**INSTRUCTIONS FOR THE TASK:**
Repeat, please, only the lines from the top of the data down to the line with "Caption: bound primarily"; include both of those lines.

**DATA EXCERPT:**
Column: NIHMS832530-supplement-supp_table7.xlsx-FH-AGO2-5XA-Unnamed_5
Caption: bound primarily to sites within mRNA 3′ UTRs (Fig. 6a, Extended Data Fig. 10b, **Supplementary Table 7**)
Genes (1438): RITA1 SOCS3 ARHGEF12 PURA ATP6V0E2 JUN CTSA CAV2 CC2D1A STRN4 HIC2 SH3BGRL3 TIFA GDF15 LONRF1 TFPI SREBF2 LMNA SKI TOR4A HIPK2 MEX3D CAV1 ZFYVE9 CREBBP KIF21A DDX3X HERC2 EFNB2 DCBLD1 ASPNAT PGK1 WNK1 FASN CCNT1 MAP4 FBRSL1 JPT1 PACS1 EIF4G1 STAT3 BCAT2 MAP2K3 FAM110C MGAT4B DENND5B ZNF395 FBXO31 CTXN1 KHSRP PDP1 CKAP4 GRSF1 EP300 ZBTB5 RIPOR1 BSG RAP1GAP2 MOGS SOCS1 RPS29 UQCR10 POLR1A REEP4 PARP1 ZYX ANKRD46 CCND1 SLC2A1 NR6A1 ASAP2 SUN2 TNFRSF1A FAM161A IL6R SPTAN1 UBE2O DCUN1D3 CHD7 MAF1 NFIA ADAM11 TMBIM6 NCOR2 HYOU1 CDK6 RAB22A EFHD2 PPHLN1 SLC30A3 RTL8A GPC1 CDC34 BCL9L NFIX GLIS2 MYADM MIER2 RFX1 DALRD3 MAPRE3 DESI1 SOX12 ATXN7L3 SCARB1 IGF1R PSME3 LMBR1L PIGT MIA3 MOB1A MYBL2 TRIB1 SRRM2 CDC42EP2 SRM AP2A1 SERPINH1 TIGAR PRMT2IP PPP1R15B POLDIP2 STARD7 CSTB CARM1 SIK1 HGH1 PSAP IGF2BP2 CYB5R3 FLNA S100A16 SIN3B XYLT2 ARID3A TRIM28 PDE7A SETD7 PAPOLA SLC5A3 ATR ZNF791 TAOK2 PRRC2C RFC2 LASP1 SESN2 NUFIP2 ATG9A DNAJB12 CECR2 FRMD8 ARK2C SPTY2D1 RNF31 CEACAM19 ACVR1B ARID3B RHEBL1 TMEM64 CCDC71L ARF3 QARS1 RPS6KC1 TPI1 FOXJ3 TULP4 SON LRRC57 GRB2 TACC1 ITGA3 RBSN SOCS7 TCP1 PCBP2 FOXO3 AMD1 NCOA3 YWHAZ RCC2 AREG TMEM41A TNFRSF10B HNRNPUL1 MID1IP1 CHPF CACNA1H TIMM17A YWHAH PODXL EIF4EBP2 NUP58 CSDE1 NTSR1 FXR1 TMUB1 STK11 BBC3 SMARCA5 GPBP1 NRARP RO60 GPHN SF1 MTCL2 HBEGF SNRNP200 SERBP1 SLC60A2 DOHH CAVIN1 GAPDH RAB11A KLF2 SEC16A G2E3 HSD17B10 ZNF865 TOP1 INO80D GFPT1 JUND KMT5A SLC29A2 BCL3 KPNB1 CTNND1 BCORL1 MEF2D TIMP2 RARA DAB2IP EEF1D DCAF15 MTA2 SEC61A1 CUX1 ZMIZ1 NKRF PLK3 KLHL15 ANKRD11 R3HDM4 ESPL1 SACK1H SPATA2L KMT2A AP2S1 RUSC1 CPA4 OSBPL5 TRIAP1 DNAJB14 PHLPP2 SLC52A2 ANAPC2 HOXA1 KIF5B SLFN5 TOR2A SKP2 ARHGAP29 UPF1 YWHAG TRAF4 GPR157 TRIM56 CALR ARF1 SPRY4 NOLC1 TRIO MED1 ZNF800 PRR14 DNAJC5 GTSF1 COPS5 MEAK7 LARGE2 LIMA1 TAF1 ENTREP3 MOB3A PLEKHJ1 MAU2 ASB13 ELK3 TRABD ANO8 FHDC1 GNAI2 NCS1 ARRDC3 H2AC6 TNFRSF12A ARF5 COMMD5 ISYNA1 AKAP12 SEPTIN9 EIF4A2 SAR1A CLSTN1 KCNK6 RAD54L2 U2SURP DNASE1L2 PDE4B MED13L EMP1 ADGRE3 TMEM245 HDGF SOX9 SLC22A23 MALL TET1 OXSR1 CHMP7 PRDM1 PABPC1 DYNLT1 ULK1 RSL1D1 TSPAN14 UBE2Z PLAU YOD1 CYP24A1 RAB5B JAG2 RNASEK NCLN LMNB2 MEN1 DUSP5 GATA2 GBA2 ING5 UBN2 RNF19B SREK1 KLF16 PHC2 ADISSP ZNF92 TMEM167A TICRR ZFP36L1 MT2A NMD3 SESTD1 H3C4 SLC4A7 TSPAN4 UGCG MAML1 USP36 ATXN2L ARHGAP18 DDIT4 PPIF DNAJC16 E2F3 PHF12 NOP14 U2AF1 ZCCHC3 G3BP1 NUP62 PXDN DUSP7 MATCAP2 ELL ZNF827 PALLD ERRFI1 ATP6V1G1 GSK3B GRINA NDST1 PRCP CLCF1 LRCH4 RPL18 ORMDL3 METAP2 TUBB AGRN ANKRD52 TUBB4B KLC2 C8orf58 CMIP FAM222B KCNN4 EIF2S3 KMT2B MAP7D1 OTUD4 ANP32D RAB35 DOC2A TLCD5 NFKBID HSPG2 FAT1 ARHGEF2 ZNF609 HSP90AA1 GTPBP2 H3C15 RLF TATDN2 TNRC6B SLC19A1 PLEKHB2 FCF1 XIAP EPB41L4B H3-3B NICOL1 APLP2 DAPK3 ZNFX1 PCIF1 COL4A5 KCNH3 MYC HMGB1 FBXL18 AGO2 HS3ST1 PXN AP2M1 LAMA5 TUSC2 PNRC2 CLCN5 CSPG4 CLDND1 CASKIN2 HOXB6 IFFO2 TVP23B BCL2L11 CUEDC1 JARID2 FBXL16 CCDC117 PFN1 ROMO1 CDC50A ZFP91 NR1H2 FOSL2 ACADVL GADD45GIP1 RRM2 MRTFB SKP1 PHC3 VDAC1 ABCC2 ID3 REV3L VTI1A G3BP2 CEP170B ZNF512B ADNP GRK6 HMOX1 DBN1 OTX1 TMEM184B SATB2 IPO7 ZNF708 SLC25A22 EIF5A CLTC ERF DPF1 ZNF579 ARID1A LRP10 H1-0 KITLG DENND4B SND1 ERO1A RTKN CRKL HNRNPA0 NUP210 ACVR2B PABIR2 ATG16L1 GRM4 ITGB5 ELFN2 SLC25A10 TMEM127 CDCP1 VMA21 SPATA2 REST PHF8 PIEZO1 ZBTB7B TRMT112 ZSWIM6 STC2 SLU7 TFRC PNPLA6 SLC25A44 MIER3 QSER1 ZBTB39 PHACTR4 PDCD11 THRA ATG12 GRK2 SCD WAC SRSF4 GINS1 CCNF H2AC17 PIP5K1C ATOSB WDR6 FGFRL1 S100A11 STOM PIK3R2 RBM14 POGZ ETV3 FAU VAPB SPCS1 F3 PPP3CA SLC7A5 EREG BDKRB2 TGFA WEE1 GIPC1 PLEC ONECUT3 HEXIM1 SOWAHC IMPA1 PSAT1 MBD6 ADGRL1 USP37 ZNF25 CBARP RDH11 SPC24 CDKN1A H3-5 H2BC15 MSI1 UBTF MFHAS1 TP53INP1 SRF IGF2BP3 POLR1G TCF7L2 CSNK1E SLC16A3 CYP51A1 PRR14L DVL1 VPS39 MRPL12 MAP2K7 TBC1D31 RAP2B VGF BAHCC1 SCN1B SERF1B PXYLP1 MAFG FOXC1 BAIAP2 PI4KB MATCAP1 PCMTD1 IGF2 ABL1 DDA1 CROCC TMA7 PSMD3 RBM12B KLF6 DCAF7 MAPK1 MINK1 SUN1 CNEP1R1 ZMYM3 TECPR2 SLC45A4 NAA40 SRRM3 PARD3 ANXA1 REEP3 CDT1 SPRTN MNT ATP11A UBAP2L WNT16 LNPEP STK35 MAP3K9 CBX6 METTL2B CDR2L ISCA1 S100A10 BTBD2 DDI2 TRIP10 SLC67A2 POLR3A NAPEPLD LARP1B AKT2 HAS3 CD276 RGS2 RPL41 LETM1 PMP22 DKK1 PRKACB RNF4 NCKAP5L CERCAM IMPDH1 RAPGEF1 EIF3G MXD4 PAM ZFP36 ZFP36L2 PPIL4 ZFHX4 CEBPA GID4 CHAMP1 LOC102724594 PIP4K2A EZR CCNT2 NACC1 AXL WBP2 ATP13A3 WASF1 CDKL5 RTN4 H4C14 CREB3L2 SDC1 CYTH1 P3H1 OPA3 CDC42SE1 NIN MKI67 TOB2 DEGS1 NF2 KIAA0232 NUAK2 PANK3 DSG2 NSD2 PLEKHG5 TNFSF9 LRRC58 RARG CCNE1 PARD6B COL6A2 PLK2 ZC3HAV1L CDS2 SYNGR2 MSI2 EMC10 TMED9 MMP15 NUDT19 TSC22D1 LDLR HMGA2 WDR82 METAP1 RPL30 DUSP4 CELF1 FOXK2 RPAP1 ZBTB37 PGM2L1 RASSF3 SLC43A2 CHD2 PPP1R37 SPINT1 FOXD1 EIF1AD SLC39A14 RETREG2 YRDC TMEM43 ZDHHC1 COL1A1 ABHD12 BRK1 NPLOC4 RPL7A COQ8A NKIRAS2 CHAC1 MAGI1 CCNI MET TSC22D2 ZNF385A NIBAN2 FAM53B EHD1 WDR5 PPIB SMARCAD1 NAB2 SLC37A1 H2AX SMIM13 EFR3A SERPINB9 MLEC MAN1B1 EGR1 MIB1 ZNF281 DVL3 SPPL2B PDPR MDM2 MOV10 GGA3 LPCAT3 HMGXB4 LMTK2 HIPK3 SCAMP2 NOC2L PRSS8 CCAR2 RGS6 CDC25A DYNLL2 RPS6KA3 MSN RABGAP1 ABHD5 FAM234A BTG2 RNPEPL1 RERE KIF2A TTL COX6C NSD1 IRF2BPL CD164 GIT1 TRAM2 NRBP1 BRD1 SCML2 SDC4 PDXK USP42 PHAF1 NOTCH1 LPCAT1 CBX4 SEMA4B ZNF652 PABPN1 DNMT3B SETD1B BLTP2 MPZL1 SHLD2 H4C16 SPEN TRIOBP TLE5 MAPK8 DCAF8 ITPRIPL2 FTL SNAI1 KATNAL1 TMCC1 BMP4 ISG20L2 PLAGL1 IFNAR2 PDE3A CBX1 PTGES3 PROSER3 ALG3 KLHDC3 BAP1 C6orf62 PHLDA1 SLC39A13 RBFOX2 WNK2 SLC17A5 STRADB BIN1 LIF SLK ZNF346 ADAM19 NECTIN1 AZIN1 ZNF264 DUS2 RPS19BP1 PCCA ATP13A2 BRI3 LAPTM4A SNIP1 CD151 KPNA4 AGO4 PHTF2 RETREG3 VHL BICRA GAK SLC71A1 SYDE1 RUFY3 CFL2 ZBTB4 SERTAD3 DGKD SLC7A6 ARHGAP12 GDI1 PBXIP1 MYLIP FBXW7 POLR3G FNDC3B CNOT12 SUCO PIP4P1 PTP4A1 CBX2 ADGRE5 HSPA1A CSK APH1A TMEM121B PTPN14 PIAS4 ZNF367 DOT1L TBC1D17 ANXA2 SEMA4C MAST1 CELSR1 MDK BRPF3 BRD2 RRBP1 ZDHHC7 SYNE4 SRSF2 MTAP RNF130 SLC35E2B ALDOA TSKU ACTR2 RTL8C KLF3 ATXN1L SLC26A6 PLXNB2 IREB2 FOSL1 ZNF267 IGSF8 ITGB1 BRMS1L RBMS1 JMJD8 KCTD2 LRRC8A RAN E2F1 NR4A1 LHFPL2 TRAF2 GAN CACUL1 CERK HNRNPK GPR137B PPP1R9B CRK ATP8B2 PPRC1 ALKBH5 FBXL19 STK40 INF2 SYVN1 ARL6IP1 C11orf68 WASF2 POFUT4 SETD1A ACTB ANKRD27 ZC3H12C CDCA4 KDM4A PSMB2 CEP295 MLXIP ANKRD13B MYH9 ATF7 SH3GL1 LBR DDX21 TRAF7 SUSD6 SMARCD1 AAMP PCBD1 TMEM170A TUBA1C MRPL20 DPY19L1 RHPN2 MCM7 CEP19 RRP1B KDM6B PER1 PLXNA1 TEP1 SBK1 PRDX1 HMGA1 IVNS1ABP MAZ RASSF7 ZDHHC18 PLXNA3 BAZ2A MCL1 RGS16 ZBTB47 SP6 TMED7-TICAM2 FGFR1 MEPCE MROH6 TOMM40 VCL COL27A1 RNF44 PDIK1L SLC25A25 CDKN1B MIDN FKBP4 MFAP3L CDK16 SEMA6B KCTD20 ZFYVE16 FAM53C PSKH1 ARHGAP39 ZCCHC14 ABHD10 LSM14B PGAP4 UHMK1 RIMS3 QKI ZEB1 MPV17L2 NPM3 NUTF2 PTPRJ CTDSP2 BRWD3 SLC6A9 ZBTB34 FURIN CLASP1 EPHA2 TMEM168 ZFTA SLC35A4 LIMD2 HIF1AN CPTP BAK1 CCDC9 KMT2D SEC23A KLHL28 PPFIA3 G6PC3 COL6A1 TMED5 MAP3K14 SEMA7A KCNC4 PDP2 COX6A1 IPO9 SLC25A37 MBD1 TUFM RBM38 MORF4L1 CMTM4 THEM6 CRCP UBQLN1 TIMM10 NFE2L2 EML3 NUCKS1 RREB1 DHCR7 ITGA5 PEDS1 LEPROTL1 KAT6A POM121 NXN EFNB1 PDE4A NECTIN3 OGT VPS37B DDOST ADM RNF38 MRPS7 TES BACH1 NDUFB2 AP3S1 DPM2 AP5B1 ALDH1A3 REEP5 CPOX IQSEC2 USP31 POLR2A RSRC1 YTHDF1 KIAA2013 MAT2A SAPCD2 NOVA2 CAPN1 DGCR2 LYPLA2 EIF4G2 NACC2 MFSD12 KMT2C GNA11 IPMK TCF7L1 CERS2 CBX8 UBE3C DNAJB9 TGIF1 OTUD7B RNF111 PPDPF ZNF91 CDK2AP2 FSD1L CDC42 SMURF2 QSOX2 PIM1 FEM1A EMC1 DCBLD2 EPHB4 ATP2A2 ZNF74 ABCE1 CENPB MBD3 CD59 FBXL6 AGFG1 VPS25 UBE2K GPSM1 GPRC5A ZBTB7A ATXN7L3B KLHL18 ROCK2 SPOP TBC1D24 C3orf52 E2F4 ZC3HAV1 PTPRF BRD3 KMT5C TMBIM1 TTYH3 LYSMD4 POM121C VMP1 GALE TET3 ODC1 F2RL1 ZNF740 H2AC13 LIMD1 FGFR3 MRPL11 PRKRIP1 ALG13 LATS1 XPNPEP3 RAF1 TMEM138 EXTL3 CAPZA1 LATS2 TMED10 KDM2A CALM1 C1QTNF6 CNN2 SMARCD2 EHD2 RANGAP1 ZNF217 NFIC CADM4 SHISA5 SFXN1 LTV1 LRRC59 SLC1A5 MAPK6 TNRC6A TMEM109 TRAPPC14 ZFHX3 PALM2AKAP2 BCL2L12 TNRC6C AGPAT4 STK38 CDV3 GNL3 TOR1B PIM3 FZD6 DNAJB1 DDX6 SLC35D2 TMEM201 H2BC12 SNX4 CTDSP1 RAB1B INSIG1 RHOC MTDH ERLIN1 TUBA1B POLR3D PDHA1 CALM3 LGALS3BP APBB2 SLC7A1 SAE1 MARCKSL1 TOMM20 MAVS CYBC1 XXYLT1 SELENON LTBP3 DHCR24 SAMD8 RNF135 B3GNT5 SIX5 RMND5A TOB1 HOMER1 IP6K1 CALU GIGYF1 CAPRIN2 FAM217B CNOT4 FSCN1 PIP5K1A MYRF PTGFRN PAFAH1B1 CHERP TTLL12 REXO1 GSR ITPRID2 WDR90 MAP3K11 DUSP2 PPM1A MBNL1 FHIP2A ZFR SFN HMGCS1 IER3 P4HB IER5L NOL9 KPNA2 RBPJ LSM14A FAM3C RPL13A MYO1C PRKAR1A PLAGL2 DICER1 TCOF1 BAHD1 H3C14 KLHDC10 TPP1 COLGALT1 VKORC1L1 MT1G PTPA ABL2 CLDN4 ZNF469 NR2F2 PMAIP1 CASP8 CNNM3 GTF3C4 MSMO1 KLHL21 LAMP2 APP TM9SF4 NCSTN ZNF680 SNRPA RDH10 ANKRD33B ANKRD9 SELENOK ARPP19 PRKCSH MKNK2 SETD5 RAPGEF2 DAZAP2 MLXIPL TXNRD1 LIMK1 NOP56 MLLT1 ID1 SEC14L1 IRS1 SCAMP4 PALD1 KLF13 GPCPD1 PLEKHA1 MED13 SDE2 LRFN4 MZT2A BLMH RPLP1 DENND5A RHOB NECTIN2 FZD5 SRC KCTD13 TNPO1 ARHGDIA NME1 GNG5 LRRC8D ITGA2 CDR2 CNNM2 RTL6 SERTAD2 CAMTA1 AKAP13 DNASE1 ZIC2 EEIG1 SPCS3 MLST8 CDCA8 SETDB1 CDC25B ATL2 SLC38A2 SMARCE1 MPRIP SDC3 SRPRA SOX4 ZBTB46 MT1E FRS2 AHNAK CTSD AMER1 KIF3B E2F2 ZC3H4 JUNB ZFAND3 GATAD2A SMARCC2 H2AC15 GRAMD1A ATL3 ENPP5 ZNF282 TBC1D20 SLC35B4 MAP3K10 PKD1 SPG7 FOXK1 HUWE1 EGFL7 PRR13 USP45 CGN PPARD CYBA AEN AP1S1 ILRUN SPRED2 ZNF675 SMC1A ZBTB20 ZNF483 TADA2B IER2 KLHL13 CLUH SLC3A2 LAMC1 CPNE7 DCAKD B4GALT5 ACTN4 LOC102724428 TANC1 NAT14 TSPAN15 JMJD1C CAPN15 ZNF107 PCDH7 CHD4 SQSTM1 DUS1L EFNA1 ZFAND5 TRMT61A TLN1 SLC39A1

**SOLUTION TO THE EXERCISE:**
Column: NIHMS832530-supplement-supp_table7.xlsx-FH-AGO2-5XA-Unnamed_5
Caption: bound primarily to sites within mRNA 3′ UTRs (Fig. 6a, Extended Data Fig. 10b, **Supplementary Table 7**)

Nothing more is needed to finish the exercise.